But most people didn't put much stock in that story. They figured that such a child couldn't be more than five or six years old, and a boy that age wasn't apt to be doing much killing. Not even a son of Pappy Garret's.

Still others had it that Pappy had gone to South America shortly after the war and was settled down there on a big plantation as respectable as you please, and all the killings that were laid to him were done by men who just happened to look a little like Pappy. Many such stories sprang up from time to time. Nobody really believed them, but it gave them something to talk about. The peace officers probably had the best idea of what Pappy was really like. He had killed two marshals on the Mexican border, and one up in the Panhandle country not long before, when they tried to arrest him. They saw Pappy Garret as a killer, without any fancy trimmings.

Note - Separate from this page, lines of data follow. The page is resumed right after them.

Enterobacter kobei isolate 2025CK-00255
=======================================

Carbohydrate-active enzymes of this genome, by CAZy family (locus or protein name [GenBank protein]).
Taxonomy ID: 208224
Lineage: cellular organisms; Bacteria; Pseudomonadati; Pseudomonadota; Gammaproteobacteria; Enterobacterales; Enterobacteriaceae; Enterobacter; Enterobacter cloacae complex
Glycoside Hydrolases (GH) in 70 proteins; GlycosylTransferases (GT) in 42 proteins; Carbohydrate Esterases (CE) in 7 proteins; Auxiliary Activitys (AA) in 1 proteins; Carbohydrate-Binding Modules (CBM) in 14 proteins

GH1
  ACNZ3Z_06775 [XVA54961.1]
  ACNZ3Z_16625 [XVA52593.1]
  ACNZ3Z_00245 [XVA53757.1]
  ACNZ3Z_18490 (BglA) [XVA52934.1]
  ACNZ3Z_17770 [XVA52797.1]
GH2
  ACNZ3Z_04890 [XVA54616.1]
  ACNZ3Z_15895 (LacZ) [XVA52473.1]
GH3
  ACNZ3Z_09650 [XVA55499.1]
  ACNZ3Z_08700 (NagZ) [XVA55896.1]
  ACNZ3Z_15035 (BglX) [XVA52312.1]
GH4
  ACNZ3Z_16855 [XVA52637.1]
  ACNZ3Z_09430 [XVA55458.1]
  ACNZ3Z_00100 [XVA53730.1]
GH5
  ACNZ3Z_02555 [XVA54177.1]
GH8
  ACNZ3Z_21460 [XVA56002.1]
  ACNZ3Z_21420 (BcsZ) [XVA56001.1]
GH13
  ACNZ3Z_02375 (TreC) [XVA54146.1]
  ACNZ3Z_00770 [XVA53856.1]
  ACNZ3Z_14165 (AmyA) [XVA52155.1]
  ACNZ3Z_21600 [XVA53508.1]
  ACNZ3Z_11560 (TreY) [XVA51670.1]
  ACNZ3Z_12265 [XVA51804.1]
GH18+CBM5+CBM5
  ACNZ3Z_07135 [XVA55030.1]
GH19
  ACNZ3Z_08975 [XVA55374.1]
  ACNZ3Z_07605 [XVA55124.1]
GH19+CBM73
  ACNZ3Z_07145 [XVA55032.1]
GH20
  ACNZ3Z_02395 [XVA54149.1]
GH23
  ACNZ3Z_16990 (MltF) [XVA52663.1]
  ACNZ3Z_23830 [XVA56231.1]
  ACNZ3Z_07140 (IagB) [XVA55031.1]
  ACNZ3Z_13385 (EmtA) [XVA52013.1]
  ACNZ3Z_18840 (MltC) [XVA55979.1]
  ACNZ3Z_03080 (SltY) [XVA54276.1]
GH23+CBM50+CBM50
  ACNZ3Z_04190 (MltD) [XVA54483.1]
GH24
  ACNZ3Z_21355 (fragment) [XVA53469.1]
  ACNZ3Z_12715 [XVA51889.1]
  ACNZ3Z_03700 [XVA54393.1]
GH31
  ACNZ3Z_00425 (YicI) [XVA53789.1]
  ACNZ3Z_06800 [XVA54966.1]
  ACNZ3Z_22395 [XVA53649.1]
GH32
  ACNZ3Z_11640 [XVA51685.1]
  ACNZ3Z_14925 [XVA52291.1]
GH36
  ACNZ3Z_22240 [XVA53618.1]
  ACNZ3Z_19635 [XVA53146.1]
GH37
  ACNZ3Z_21340 [XVA53466.1]
GH38
  ACNZ3Z_06310 (MngB) [XVA54878.1]
  ACNZ3Z_02355 [XVA54142.1]
GH43
  ACNZ3Z_03630 [XVA54380.1]
GH43+CBM91
  ACNZ3Z_02475 [XVA54163.1]
GH65
  ACNZ3Z_12230 [XVA51798.1]
GH73
  ACNZ3Z_08530 (FlgJ) [XVA55291.1]
  ACNZ3Z_00775 [XVA53857.1]
GH77
  ACNZ3Z_20985 (MalQ) [XVA53399.1]
GH88
  ACNZ3Z_08030 [XVA55200.1]
GH102
  ACNZ3Z_18165 (MltA) [XVA52875.1]
GH103
  ACNZ3Z_17690 (MltB) [XVA52781.1]
GH105
  ACNZ3Z_13825 [XVA55938.1]
GH127
  ACNZ3Z_00750 [XVA53852.1]
GH130
  ACNZ3Z_21595 [XVA53507.1]
GH154
  ACNZ3Z_08020 [XVA55198.1]
GH186
  ACNZ3Z_08375 (MdoG) [XVA55261.1]
  ACNZ3Z_11195 [XVA55784.1]
GHnc
  ACNZ3Z_23490 [XVA56076.1]
  ACNZ3Z_00130 [XVA53735.1]
GT2
  ACNZ3Z_00535 [XVA53810.1]
  ACNZ3Z_00575 [XVA53818.1]
  ACNZ3Z_14775 (WcaE) [XVA52261.1]
  ACNZ3Z_05220 [XVA54678.1]
  ACNZ3Z_21110 (ArnC) [XVA55998.1]
  ACNZ3Z_08380 (MdoH) [XVA55262.1]
  ACNZ3Z_00545 [XVA53812.1]
  ACNZ3Z_14795 (WcaA) [XVA52265.1]
  ACNZ3Z_18940 (PgaC) [XVA53018.1]
  ACNZ3Z_21430 (BcsA) [XVA53481.1]
GT4
  ACNZ3Z_14690 [XVA52245.1]
  ACNZ3Z_00550 [XVA53813.1]
  ACNZ3Z_00615 [XVA53826.1]
  ACNZ3Z_14670 [XVA52241.1]
  ACNZ3Z_00555 [XVA53814.1]
  ACNZ3Z_14750 (WcaI) [XVA52256.1]
  ACNZ3Z_14685 [XVA52244.1]
  ACNZ3Z_14720 (WcaL) [XVA52250.1]
GT5
  ACNZ3Z_21025 (GlgA) [XVA55996.1]
GT9
  ACNZ3Z_00560 (RfaQ) [XVA53815.1]
  ACNZ3Z_00590 (RfaF) [XVA53821.1]
  ACNZ3Z_00585 (RfaC) [XVA53820.1]
GT19
  ACNZ3Z_04040 (LpxB) [XVA54459.1]
GT20
  ACNZ3Z_13965 (OtsA) [XVA52120.1]
GT26
  ACNZ3Z_21790 (WecG) [XVA53538.1]
GT28
  ACNZ3Z_03530 (MurG) [XVA54360.1]
GT30
  ACNZ3Z_00540 (WaaA) [XVA53811.1]
GT35
  ACNZ3Z_20990 (MalP) [XVA53400.1]
  ACNZ3Z_21020 (GlgP) [XVA53406.1]
GT51
  ACNZ3Z_03860 (MrcB) [XVA54423.1]
  ACNZ3Z_16840 (PbpC) [XVA52634.1]
  ACNZ3Z_19955 (MtgA) [XVA53206.1]
  ACNZ3Z_20890 (MrcA) [XVA53380.1]
GT56
  ACNZ3Z_21800 [XVA53540.1]
GT83
  ACNZ3Z_21095 (ArnT) [XVA53419.1]
GT119
  ACNZ3Z_05965 (MrdB) [XVA54820.1]
  ACNZ3Z_03525 (FtsW) [XVA54359.1]
GT120
  ACNZ3Z_21795 (WzyE) [XVA53539.1]
GT121
  ACNZ3Z_00570 [XVA53817.1]
GTnc
  ACNZ3Z_14785 (WcaC) [XVA52263.1]
  ACNZ3Z_14675 [XVA52242.1]
  ACNZ3Z_09000 [XVA55378.1]
CE4
  ACNZ3Z_08085 (PuuE) [XVA55892.1]
CE4+GH153
  ACNZ3Z_18935 (PgaB) [XVA53017.1]
CE8
  ACNZ3Z_06490 [XVA54907.1]
CE9
  ACNZ3Z_19610 (NagA) [XVA53141.1]
  ACNZ3Z_06115 (NagA) [XVA54842.1]
CE11
  ACNZ3Z_03560 (LpxC) [XVA54366.1]
CEnc
  ACNZ3Z_09435 (ChbG) [XVA55459.1]
AA10+CBM73
  ACNZ3Z_02400 (GbpA) [XVA54150.1]
CBM34+GH13
  ACNZ3Z_04570 (MalZ) [XVA54553.1]
CBM48+GH13
  ACNZ3Z_21040 (GlgB) [XVA53409.1]
  ACNZ3Z_21035 (GlgX) [XVA53408.1]
  ACNZ3Z_11555 (GlgX) [XVA51669.1]
  ACNZ3Z_11565 (TreZ) [XVA51671.1]
CBM50
  ACNZ3Z_19090 (LysM) [XVA53048.1]
  ACNZ3Z_18425 (ActS) [XVA52922.1]
  ACNZ3Z_17925 (NlpD) [XVA52827.1]
  ACNZ3Z_13730 (MepM) [XVA52076.1]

It was hard to believe that the lank, hungry-looking man not twenty yards away could be Pappy Garret, but Ray Novak didn't make mistakes about things like that. I knew one thing, however: Pappy hadn't been living like a king up in the Indian Territory, or anywhere else. He looked like he hadn't had a full belly since he was a child. Lying there with his eyes closed, with his head on the saddle, he looked more like a tired old man than a killer.

And maybe that was the reason I wasn't afraid of him. If I felt anything at all for Pappy Garret, it was sympathy. I'd had one night of running from the law, and that was plenty for me. I wondered how Pappy must feel after running for four or five years.

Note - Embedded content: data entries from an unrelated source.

- Plcb4 (110317815): 1-phosphatidylinositol 4,5-bisphosphate phosphodiesterase beta-4 [K05858; EC 3.1.4.11]
- Plcb2 (110318415): 1-phosphatidylinositol 4,5-bisphosphate phosphodiesterase beta-2 isoform X1 [K05858; EC 3.1.4.11]
- Plcb1 (110319646): 1-phosphatidylinositol 4,5-bisphosphate phosphodiesterase beta-1 isoform X1 [K05858; EC 3.1.4.11]
- Plcb3 (110336671): 1-phosphatidylinositol 4,5-bisphosphate phosphodiesterase beta-3 isoform X1 [K05858; EC 3.1.4.11]
- Plcg2 (110337392): 1-phosphatidylinositol 4,5-bisphosphate phosphodiesterase gamma-2 [K05859; EC 3.1.4.11]
- Ptk2b (110325924): protein-tyrosine kinase 2-beta isoform X1 [K05871; EC 2.7.10.2]
- Prkcd (110326026): protein kinase C delta type isoform X1 [K06068; EC 2.7.11.13]
- Shc1 (110320247): SHC-transforming protein 1 isoform X1 [K06279]
- Ikbkb (110336182): inhibitor of nuclear factor kappa-B kinase subunit beta isoform X1 [K07209; EC 2.7.11.10]
- Ikbkg (110313464): NF-kappa-B essential modulator isoform X1 [K07210]
- Itk (110331447): tyrosine-protein kinase ITK/TSK isoform X1 [K07363; EC 2.7.10.2]
- Gnb3 (110315943): guanine nucleotide-binding protein G(I)/G(S)/G(T) subunit beta-3 isoform X1 [K07825]
- Gng2 (110325248): guanine nucleotide-binding protein G(I)/G(S)/G(O) subunit gamma-2 [K07826]
- Kras (110316221): GTPase KRas isoform X1 [K07827]
- Nras (110320340): GTPase NRas [K07828]
- Rap1b (110326460): ras-related protein Rap-1b isoform X1 [K07836]
- Rac2 (110334678): ras-related C3 botulinum toxin substrate 2 isoform X1 [K07860]
- Rac3 (110331528): ras-related C3 botulinum toxin substrate 3 isoform X1 [K07861]
- Ncf1 (110312979): neutrophil cytosol factor 1 isoform X1 [K08011]
- Adcy1 (110330584): adenylate cyclase type 1 [K08041; EC 4.6.1.1]
- Adcy2 (110328764): adenylate cyclase type 2 [K08042; EC 4.6.1.1]
- Adcy3 (110324646): adenylate cyclase type 3 [K08043; EC 4.6.1.1]
- Adcy4 (110325439): adenylate cyclase type 4 [K08044; EC 4.6.1.1]
- Adcy5 (110329393): adenylate cyclase type 5 [K08045; EC 4.6.1.1]
- Adcy6 (110334500): adenylate cyclase type 6 isoform X1 [K08046; EC 4.6.1.1]
- Adcy7 (110337453): adenylate cyclase type 7 [K08047; EC 4.6.1.1]
- Adcy8 (110334612): adenylate cyclase type 8 isoform X1 [K08048; EC 4.6.1.1]
- Adcy9 (110329624): adenylate cyclase type 9 isoform X1 [K08049; EC 4.6.1.1]
- Grk5 (110326741): G protein-coupled receptor kinase 5 [K08291; EC 2.7.11.16]
- Grk4 (110330568): G protein-coupled receptor kinase 4 [K08291; EC 2.7.11.16]
- Grk6 (110333637): G protein-coupled receptor kinase 6 isoform X1 [K08291; EC 2.7.11.16]
- Gsk3a (110336376): glycogen synthase kinase-3 alpha [K08822; EC 2.7.11.26]
- Fgr (110323859): tyrosine-protein kinase Fgr [K08891; EC 2.7.10.2]
- Hck (110317518): tyrosine-protein kinase HCK [K08893; EC 2.7.10.2]
- Foxo3 (110326428): forkhead box protein O3 [K09408]
- Ppbp (110330726): platelet basic protein [K10029]
- Cxcl12 (110316423): stromal cell-derived factor 1 isoform X1 [K10031]
- Cxcl13 (110330947): C-X-C motif chemokine 13 isoform X1 [K10032]
- Cxcl14 (110333822): C-X-C motif chemokine 14 [K10033]
- Cxcl16 (110332426): C-X-C motif chemokine 16 [K10035]
- Jak3 (110337003): tyrosine-protein kinase JAK3 [K11218; EC 2.7.10.2]
- Stat1 (110321139): signal transducer and activator of transcription 1-alpha/beta [K11220]
- Stat2 (110326622): signal transducer and activator of transcription 2 [K11221]
- Stat5b (110331105): signal transducer and activator of transcription 5B isoform X1 [K11224]
- Rasgrp2 (110318723): RAS guanyl-releasing protein 2 isoform X1 [K12361]
- Prex1 (110318197): phosphatidylinositol-3,4,5-trisphosphate-dependent Rac exchanger 1 protein [K12365]
- Elmo1 (110333604): engulfment and cell motility protein 1 [K12366]
- Dock2 (110331331): dedicator of cytokinesis protein 2 [K12367]
- Ccl5 (110332476): C-C motif chemokine 5 [K12499]
- Cxcl10 (110330675): C-X-C motif chemokine 10 [K12671]
- Cxcl11 (110331025): C-X-C motif chemokine 11 [K12672]
- 110332387: C-C motif chemokine 4 [K12964]
- Ccl25 (110336934): C-C motif chemokine 25 [K13072]
- 110331924: C-C motif chemokine 2 [K14624]
- 110332475: C-C motif chemokine 12 [K14624]
- Ccl20 (110322462): C-C motif chemokine 20 isoform X1 [K14625]
- Ccl21 (110338840): C-C motif chemokine 21 [K16062]
- 110332719: C-C motif chemokine 8 [K16596]
- 110331925: C-C motif chemokine 11 [K16597]
- 110338651: C-C motif chemokine 27 [K16598]
- Rock2 (110324181): rho-associated protein kinase 2 [K17388; EC 2.7.11.39]
- Shc2 (110326457): SHC-transforming protein 2 [K17447]
- Shc3 (110333751): SHC-transforming protein 3 isoform X1 [K17448]
- Shc4 (110318126): SHC-transforming protein 4 [K17449]
- Prkcz (110322937): protein kinase [K18952; EC 2.7.11.13]
- Prkcb (110320075): protein kinase [K19662; EC 2.7.11.13]
- Ccl17 (110337719): C-C motif chemokine 17 [K21083]
- Ccl22 (110337636): C-C motif chemokine 22 [K21095]
- Ccl26 (110313166): C-C motif chemokine 26 [K21096]
- Ccl24 (110313117): C-C motif chemokine 24 [K21097]
- Pik3cg (110324300): phosphatidylinositol 4,5-bisphosphate 3-kinase catalytic subunit gamma isoform [K21289; EC 2.7.1.153]
- Pik3r5 (110331970): phosphoinositide 3-kinase regulatory subunit 5 [K21290]
- Pik3r6 (110332042): phosphoinositide 3-kinase regulatory subunit 6 isoform X1 [K21290]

In the back of my mind, I realized that ten thousand dollars in bounty money was mine if I wanted it. All I had to do was dry my gun and empty it into Pappy Garret's skinny body and it was mine. There wouldn't even be any trouble when I rode back to John's City. The carpetbag law would be so glad to see Pappy's lifeless body dangling across that big black horse of his that they would forget the grudge they had against me. I'd be a hero, and a rich one at that. With ten thousand dollars, I could buy a piece of free range and have the beginnings of a ranch of my own. I could even marry Laurin Bannerman, which was what I wanted more than anything else.

But I didn't think I would be able to sleep at night without seeing that ugly, tired face of Pappy's; so the thought of killing him never really got to be an idea.

Ray Novak had ideas of his own. He stood up quietly, his hand unconsciously going down to his hip and feeling of the butt of his gun. I said, “Just what do you aim to do?”

There had never been a doubt in Ray's mind about what to do, after he had figured out who Pappy was. I don't think it was the bounty that set his mind for him. He probably never even thought of that. He just had too much law in him to let a killer like Pappy Garret lie there and do nothing about it. He glanced at me briefly, without saying anything. I guess he figured that my question wasn't worth answering.

I said, “Let him alone. He hasn't done anything to us.”

Ray had his gun out now. He glanced at me curiously, and there were two small clicks as he pulled the hammer back. “Are you crazy?”

“We can saddle up and go our own way,” I said. “Let the law catch him if they want him. What has the law ever done for us?”

“Youmust be crazy,” Ray Novak said softly, not bothering to keep the scorn out of his voice. “Didn't you hear me? That man's Pappy Garret. He's killed twenty men. He'll kill that many more if somebody doesn't stop him. Stopping a man like that isn't just a job for the law. It's a job for every man who wants to live in peace, for every man who wants to see law and order come back to Texas.”

I don't think I would have done anything if he hadn't made that speech, but when he got to talking about the right of law, and the wrong of outlaws, he got a holier-than-thou glint in his eyes like a camp-meeting preacher. Anyway, I was tired of Ray Novak. I was tired of his reverential respect for a tin sheriff's badge. I said, “Oh, hell, stop being so goddamn self-righteous!”

He looked as if I had kicked him in the gut while he wasn't expecting it. Over beneath the cottonwood, Pappy Garret stirred uneasily, and it occurred to me to wonder why a man like that would go to sleep in the company of two strangers. Because he was asleep. There was no mistake about it now. Ray threw one quick angry glance in my direction—a glance that said that he was through with me, that from now on we could ride our separate ways.

“Very well, Tall,” he said tightly. “I'll take care of it myself. You don't have anything to do with it.”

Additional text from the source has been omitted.